**** AVAILABLE DATA

Organism: Homo sapiens
Source: Harmonizome dataset CM4AI KOLF21J CRISPRi Gene Perturbation Atlas
Set type: gene perturbation
Association: gene-gene perturbation associations by differential expression of gene A following perturbation of gene B
Measurement: gene expression by RNA-seq

Increased expression (218):
SLFN14, RXFP2, OR52A5, TNFRSF6B, OSGIN1, MYBPC3, ADTRP, LMO1, HBA1, FOXR1, SIGLECL1, CD5, SIX2, ACOT1, OR2A1, PRKAG2, FPR2, FAM3D, PRLHR, NTRK1, PIGZ, SLCO1B3, AIFM3, SYCP3, OLIG1,
BSX, C2orf80, RGPD3, OCSTAMP, HBZ, PARD6B, MMP20, AIRE, NCR2, SFTPD, ENTHD1, SLC5A10, ASB17, OPRL1, TNFSF18, DIRAS2, ADAD2, HCRTR2, TRIM74, SLC9C2, UNC45B, HES2, SPATA31H1, GPR33, TRPC7,
PDS5B, RD3, OTOR, STX11, C9orf43, SMPX, KIF5C, ROPN1L, MCHR1, ALDOB, EPCIP, H3C13, SERTM2, H3C3, MUCL3, MAJIN, CFAP157, IRAG2, SEPTIN14, WDR64, GC, DOK7, C10orf67, AXDND1, MAL,
ESM1, LOC124906892, CLDN2, TUBA3D, ZFP28, IFIT2, TMEM235, RNF40, CCDC92, SDR16C5, ZBTB22, CCDC42, LGSN, SASH3, PGLYRP4, MYOC, GZMM, GDF10, NKX2-6, TMEM132E, SPATA4, SLC6A13, CDH19, CBX8, MAB21L3,
MAB21L2, FAM209A, DRD2, PCDHGA4, FOXE3, WFDC8, PRM1, RSAD2, MR1, TCEA3, RGS11, C18orf63, EXTL1, CERKL, GRK5, SPATA31E1, BPI, HCK, OR52K1, VWA3B, C8orf33, SLC25A37, ROS1, SERPINB3, KCNA7,
DDI1, TTC29, SLC17A3, FCER1G, RIIAD1, CFAP126, TMPPE, CATIP, TTC16, CD200R1, RBM24, AGAP2, PLA2G12B, PRPH2, VAV3, VAV1, PRSS38, ITGAM, PNLDC1, MSANTD1, PRAP1, CYP4Z1, POTEF, MSTN, ANKRD33,
TBC1D26, PRSS54, TEX35, IFITM10, EPHB3, PODN, DUS1L, CHTF8, CLEC2B, NKPD1, GPRC5D, ANGPTL3, ANKRD62, CMTM5, PCDHGA12, RPA4, GBA3, NPPA, PLA2G4D, ESAM, APH1B, HMGN1, CCDC159, SCRG1, SLC15A5,
HTR6, TMEM14C, BIK, TNFSF13, PPM1A, ALKAL2, OR2H2, NXPE3, CALCA, ANK2, ARL17B, GPATCH1, OPRK1, SMN1, TTC9, HSPA1A, C16orf96, NDUFA8, C12orf57, LRPAP1, USP16, MYOCD, CRTAP, PROCA1, SCAF11,
XPR1, CPQ, GTPBP8, FUNDC1, NCKAP1, NCEH1, OTOG, SLCO5A1, MBNL2, RHOXF1, POGLUT2, NPY, C2CD4C, ZNF395, TNFSF13B, ALDH5A1, PNCK, USP47

Decreased expression (131):
- HSF1 (heat shock transcription factor 1)
- C9orf153 (chromosome 9 open reading frame 153)
- TMCC2 (transmembrane and coiled-coil domain family 2)
- S100A10 (S100 calcium binding protein A10)
- DRICH1 (aspartate rich 1)
- CALB2 (calbindin 2)
- CDH7 (cadherin 7)
- ZNF526 (zinc finger protein 526)
- SEMA4F (ssemaphorin 4F)
- MRPL36 (mitochondrial ribosomal protein L36)
- TFF3 (trefoil factor 3)
- TBL1X (transducin beta like 1 X-linked)
- APOBEC3B (apolipoprotein B mRNA editing enzyme catalytic subunit 3B)
- BBS7 (Bardet-Biedl syndrome 7)
- RAB11B (RAB11B, member RAS oncogene family)
- CDC14A (cell division cycle 14A)
- NDC1 (NDC1 transmembrane nucleoporin)
- AKAP8L (A-kinase anchoring protein 8 like)
- CCDC152 (coiled-coil domain containing 152)
- TBC1D32 (TBC1 domain family member 32)
- AGER (advanced glycosylation end-product specific receptor)
- TOMM20 (translocase of outer mitochondrial membrane 20)
- FAM161B (FAM161 centrosomal protein B)
- HMGN2 (high mobility group nucleosomal binding domain 2)
- FASTKD1 (FASTK mitochondrial RNA regulator 1)
- PHYHIPL (phytanoyl-CoA 2-hydroxylase interacting protein like)
- SLC10A6 (solute carrier family 10 member 6)
- C8orf74 (chromosome 8 open reading frame 74)
- MRAP2 (melanocortin 2 receptor accessory protein 2)
- F5 (coagulation factor V)
- PTGS2 (prostaglandin-endoperoxide synthase 2)
- GNRHR (gonadotropin releasing hormone receptor)
- GLRA3 (glycine receptor alpha 3)
- SCN10A (sodium voltage-gated channel alpha subunit 10)
- CFAP45 (cilia and flagella associated protein 45)
- DSG1 (desmoglein 1)
- PCDHA5 (protocadherin alpha 5)
- TMEM229B (transmembrane protein 229B)
- DNAI2 (dynein axonemal intermediate chain 2)
- ERAS (ES cell expressed Ras)
- UPK3B (uroplakin 3B)
- FAM186A (family with sequence similarity 186 member A)
- WDR87 (WD repeat domain 87)
- NOXO1 (NADPH oxidase organizer 1)
- SLC16A6 (solute carrier family 16 member 6)
- C6orf118 (chromosome 6 open reading frame 118)
- GYPE (glycophorin E (MNS blood group))
- C19orf38 (chromosome 19 open reading frame 38)
- ASMT (acetylserotonin O-methyltransferase)
- TACR2 (tachykinin receptor 2)
- CATSPERD (catsper channel auxiliary subunit delta)
- SMTNL1 (smoothelin like 1)
- DDTL (D-dopachrome tautomerase like)
- TTBK1 (tau tubulin kinase 1)
- PCDHGB7 (protocadherin gamma subfamily B, 7)
- CFAP97D2 (CFAP97 domain containing 2)
- ATP5MC3 (ATP synthase membrane subunit c locus 3)
- MALT1 (MALT1 paracaspase)
- FLACC1 (flagellum associated containing coiled-coil domains 1)
- EXD1 (exonuclease 3'-5' domain containing 1)
- CATSPERT (catsper channel auxiliary subunit tau)
- ANKFN1 (ankyrin repeat and fibronectin type III domain containing 1)
- CRHR2 (corticotropin releasing hormone receptor 2)
- ERFE (erythroferrone)
- EPG5 (ectopic P-granules 5 autophagy tethering factor)
- PHB1 (prohibitin 1)
- SPMIP9 (sperm microtubule inner protein 9)
- RAB28 (RAB28, member RAS oncogene family)
- ZNF835 (zinc finger protein 835)
- DNAH8 (dynein axonemal heavy chain 8)
- ZMYND12 (zinc finger MYND-type containing 12)
- SLC24A4 (solute carrier family 24 member 4)
- ACSM1 (acyl-CoA synthetase medium chain family member 1)
- PRSS51 (serine protease 51)
- CTBP2 (C-terminal binding protein 2)
- PRKG2 (protein kinase cGMP-dependent 2)
- SLC12A6 (solute carrier family 12 member 6)
- SURF2 (surfeit 2)
- MINDY2 (MINDY lysine 48 deubiquitinase 2)
- TSPYL2 (TSPY like 2)
- DBP (D-box binding PAR bZIP transcription factor)
- RAB20 (RAB20, member RAS oncogene family)
- NIPAL2 (NIPA like domain containing 2)
- EFCAB11 (EF-hand calcium binding domain 11)
- DSG2 (desmoglein 2)
- BRMS1L (BRMS1 like transcriptional repressor)
- TLE4 (TLE family member 4, transcriptional corepressor)
- UBXN1 (UBX domain protein 1)
- SNAP47 (synaptosome associated protein 47)
- WIPI2 (WD repeat domain, phosphoinositide interacting 2)
- C6orf163 (chromosome 6 open reading frame 163)
- SIGLEC10 (sialic acid binding Ig like lectin 10)
- PCDHA4 (protocadherin alpha 4)
- CTSL (cathepsin L)
- SH3BGRL (SH3 domain binding glutamate rich protein like)
- TCEAL9 (transcription elongation factor A like 9)
- AMACR (alpha-methylacyl-CoA racemase)
- AHRR (aryl hydrocarbon receptor repressor)
- BCL2L11 (BCL2 like 11)
- CGRRF1 (cell growth regulator with ring finger domain 1)
- TNFRSF10A (TNF receptor superfamily member 10a)
- FAM162B (family with sequence similarity 162 member B)
- BCAN (brevican)
- INMT (indolethylamine N-methyltransferase)
- MYOZ1 (myozenin 1)
- FBXL3 (F-box and leucine rich repeat protein 3)
- RAB40B (RAB40B, member RAS oncogene family)
- PACSIN2 (protein kinase C and casein kinase substrate in neurons 2)
- MSANTD2 (Myb/SANT DNA binding domain containing 2)
- RBM4 (RNA binding motif protein 4)
- POLQ (DNA polymerase theta)
- MPST (mercaptopyruvate sulfurtransferase)
- BCKDHA (branched chain keto acid dehydrogenase E1 subunit alpha)
- FBXO25 (F-box protein 25)
- GGA2 (golgi associated, gamma adaptin ear containing, ARF binding protein 2)
- GRSF1 (G-rich RNA sequence binding factor 1)
- ZC3H3 (zinc finger CCCH-type containing 3)
- GRM1 (glutamate metabotropic receptor 1)
- BRIP1 (BRCA1 interacting DNA helicase 1)
- CD44 (CD44 molecule (IN blood group))
- MRPL13 (mitochondrial ribosomal protein L13)
- ATF6 (activating transcription factor 6)
- NUDT9 (nudix hydrolase 9)
- NUDT22 (nudix hydrolase 22)
- PSMD3 (proteasome 26S subunit, non-ATPase 3)
- TCEAL2 (transcription elongation factor A like 2)
- DHRS3 (dehydrogenase/reductase 3)
- CFLAR (CASP8 and FADD like apoptosis regulator)
- GM2A (ganglioside GM2 activator)
- PIP4P2 (phosphatidylinositol-4,5-bisphosphate 4-phosphatase 2)
- HMGA2 (high mobility group AT-hook 2)

Set: SCRT1
Organism: Homo sapiens
Source: KnockTF
Method: differential expression after knockdown or knockout of a transcription factor or cofactor; direction is not given

Most changed genes, in the source's order (500):
APOD, PSENEN, DNAJC17, CRISPLD1, IFI6, TAF1D, ID1, CPLX1, ENC1, HPDL, SYBU, SGO2, NFKBIZ, RHOBTB1, CHADL, POLR1G, GHR, KLHL13, PLEKHH1, LAMB1, S100A2, MALAT1, DNAJB6, H2BC4, KLK11,
PCDHB14, SCUBE2, WASHC4, ZNF782, STT3A, KDM1B, FICD, LRP8, CYP24A1, NPY5R, ADRA2A, CYBA, PRDX5, NR1D2, CAV1, LDAF1, HOXA1, SCIN, WIPI1, DNM1, DONSON, HES4, PKD2, P3H4, PCP4,
ARHGEF4, FHOD1, FGF13, CYP1A1, TMEM192, P2RY6, ANKRD36B, IGF1R, NDP, NKAP, MID1IP1, AGR3, CALCR, PRKAR2B, PCDHB8, MATCAP1, NELL2, TEX2, PGBD1, S100A5, SHISA2, MYPOP, SPDYE2, RBBP5, LOC257396,
TMEM45A, SLC44A3, ELOVL2, PHF2P1, MSL2, NDRG4, HEATR4, APPL2, SERTAD3, MANEAL, KRT33A, CCDC86, FHL1, PAQR7, SOD2, UHMK1, MAP4K3, ME2, IGFBP3, NPNT, FAIM, CCDC83, IL17D, CDCA7L, ALG10,
OIT3, RAI14, ZNF329, TGIF2, TFF3, CDKN2AIP, BSG, P2RX5, CCDC137, RPS6KC1, HAPLN1, PPP2R1A, FOXA1, ATXN7L3B, GDAP1, TRH, PPP4C, FSD1, NUDT13, LAMC1, LDHC, HECTD3, RRS1, MAN1A1, MSMB,
IL12A, NETO2, CLIC3, FUT1, ARPC4, SORCS2, PKIA, CCDC78, NSF, CDX2, LCN15, ACSL1, C2CD4C, PUS7, LOC646903, RAMP3, SLC25A41, GNG13, PRSS16, FZD7, PLPPR3, DDX55, KBTBD6, SLC39A7, UBN1,
YPEL3, FAM117A, TCHH, H3-3A, RRAGA, MUC16, HNRNPL, ARHGEF6, SULT2B1, GEMIN5, FECH, TMEM179, ANO8, RPAP1, GPAT3, RPS24, HEATR5A, GGT1, TMEM87B, PARP9, NALF2, C9orf78, H2AC17, ASCL1, INCENP,
MAD2L2, HMCN1, SCARNA15, HOMER1, NUS1, ATP7B, SPOCK1, GGTLC1, AP2S1, FABP5, BYSL, SCO1, P2RY13, CCDC142, SULF1, ACOT8, PSMC3, CLDND2, TCIRG1, RPL39L, RRAGD, PFAS, KRT6A, WHAMM, XPO4,
RPL36A, GPANK1, NAA11, SERPINA3, NOP14, UST, ENTPD1, TMEM31, NPY1R, LYSMD2, LCLAT1, PCDH19, CCDC116, TCF24, GBF1, TTC7B, AGPAT2, MLLT11, TMC1, GPR137C, CD14, TRMT6, SLC25A43, PELP1, BCL7C,
IQCF2, RTN4RL1, SLC8A2, OMP, PLLP, UBE2S, EPHA4, PGM3, BNIPL, OPN3, RASL11A, ZP2, QRICH2, CLDN23, SMAD7, MIA, RBM24, ELAPOR2, FATE1, KLHDC3, RBMXL1, TRAPPC10, L1CAM, RNF43, CS,
MPDU1, TMEM160, TMEM154, KBTBD7, BMP4, PKP1, SLITRK6, CLGN, PIN1, CCNJ, ATRX, STRN4, CLK1, FZD9, CCL5, SCNN1B, MYO1A, ZNF256, LHX6, XRRA1, PIGW, GPRASP3, CIMAP1D, RLN2, PRMT1,
NFKB1, KRT33B, ZNF470, CMTM8, SLC6A14, LINC01551, ZNF45, METTL2B, LPIN1, TTR, UCA1, MAP3K21, JPH1, MYO5C, BST2, BFSP1, RWDD4, LENG8, SLAIN1, NFE2L3, BBX, AMPD2, PPP4R1, UPRT, ATCAY,
SLC37A3, IL22RA1, ZNF616, SIGMAR1, ENPP7, BCAS1, CACNA2D2, PDZD8, MACC1, PDZD4, TMEM65, ZNF696, IL3, PLBD1, RPP25, BACE2, CYP4F11, RFWD3, CAB39L, WFDC12, PVRIG, TRIM23, PCDHB16, CHRM4, RNF149,
PLPP3, INPP5E, IQCC, USP11, NPFFR2, GPRC5B, DNASE1L2, AAMP, CPB1, TRIM16, GLI4, CAPN9, BMS1, SAC3D1, SNUPN, SASH1, FASTKD5, MMEL1, PPRC1, RPPH1, RABAC1, ALPP, COX7B, ZNF260, FAM111B,
ZNF879, IGSF1, FBXL9P, GPR65, HERC2, ABHD15, CALB2, SPTA1, RBM28, NFXL1, NEBL, FAM170A, CABP5, MAP3K12, GPBAR1, CCDC146, TNFRSF12A, CDK18, LRTM2, SHISA9, FKBP9, TLE2, HOXA6, CASKIN2, ZNF813,
PRR3, TINAGL1, GNPDA1, ENPEP, FGL1, PPID, BCL2A1, DYNLL2, DNAJC14, CCNYL1, PRRT2, GUK1, ZNF792, OR1G1, MORN3, TRIP6, SYNGR3, CYB5D1, LYL1, UGT1A1, STING1, SECTM1, SESN2, ACIN1, CLDN17,
CEP72, NME4, MRPL2, PLEC, PGR, LILRA3, ORAI1, EP300, SLC16A9, SLC6A8, ZNF618, SOX2, POLQ, CDH12, TUBB2A, GPR162, EAF1, B4GALT5, GRM6, LUZP4, ANP32E, MEA1, ADORA2B, H4C13, FIP1L1,
TMEM268, DEXI, PNMA1, SRSF6, EFHD1, KCND1, RCSD1, RIOK1, ARFGAP3, JAML, TPR, KDM2B, EPB41L1, IQCE, VGF, GYS1, RALGAPB, ABCB10, KRT16, COL4A5, PRORSD1P, GNB2, PKDCC, C12orf75, MAPK3,
AMBN, NAT1, PRMT3, HSPA12A, MSLN, HERC5, LOC100190986, UAP1L1, H1-1, TSPAN4, SYT17, WDR82, ATP6V0A4, ALOX15, BANF1, SET, SPRR1A, NANP, WNT2B, ART5, ZNF124, LHPP, EIF5A, ZNF318, SERAC1,
MRPS9, TEX44, SERP1, TIPE3, MAP7D1, CHCHD10, DBIL5P, TMEM150C, RFK, PMM2, ZNF513, HTR1D, BRD2, PHLPP1, TSPOAP1, NAGK, CDK2AP1, STK39, CLEC14A, MED24, ZNF571, DCAF10, ADGRA1, NUMB, GRIP2

Perturbed factor: MAPK14 (DataSet_03_157)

********

Across the records, how many lines carry the word "solute"? The answer should be a number alone.

SOLUTION BELOW: 4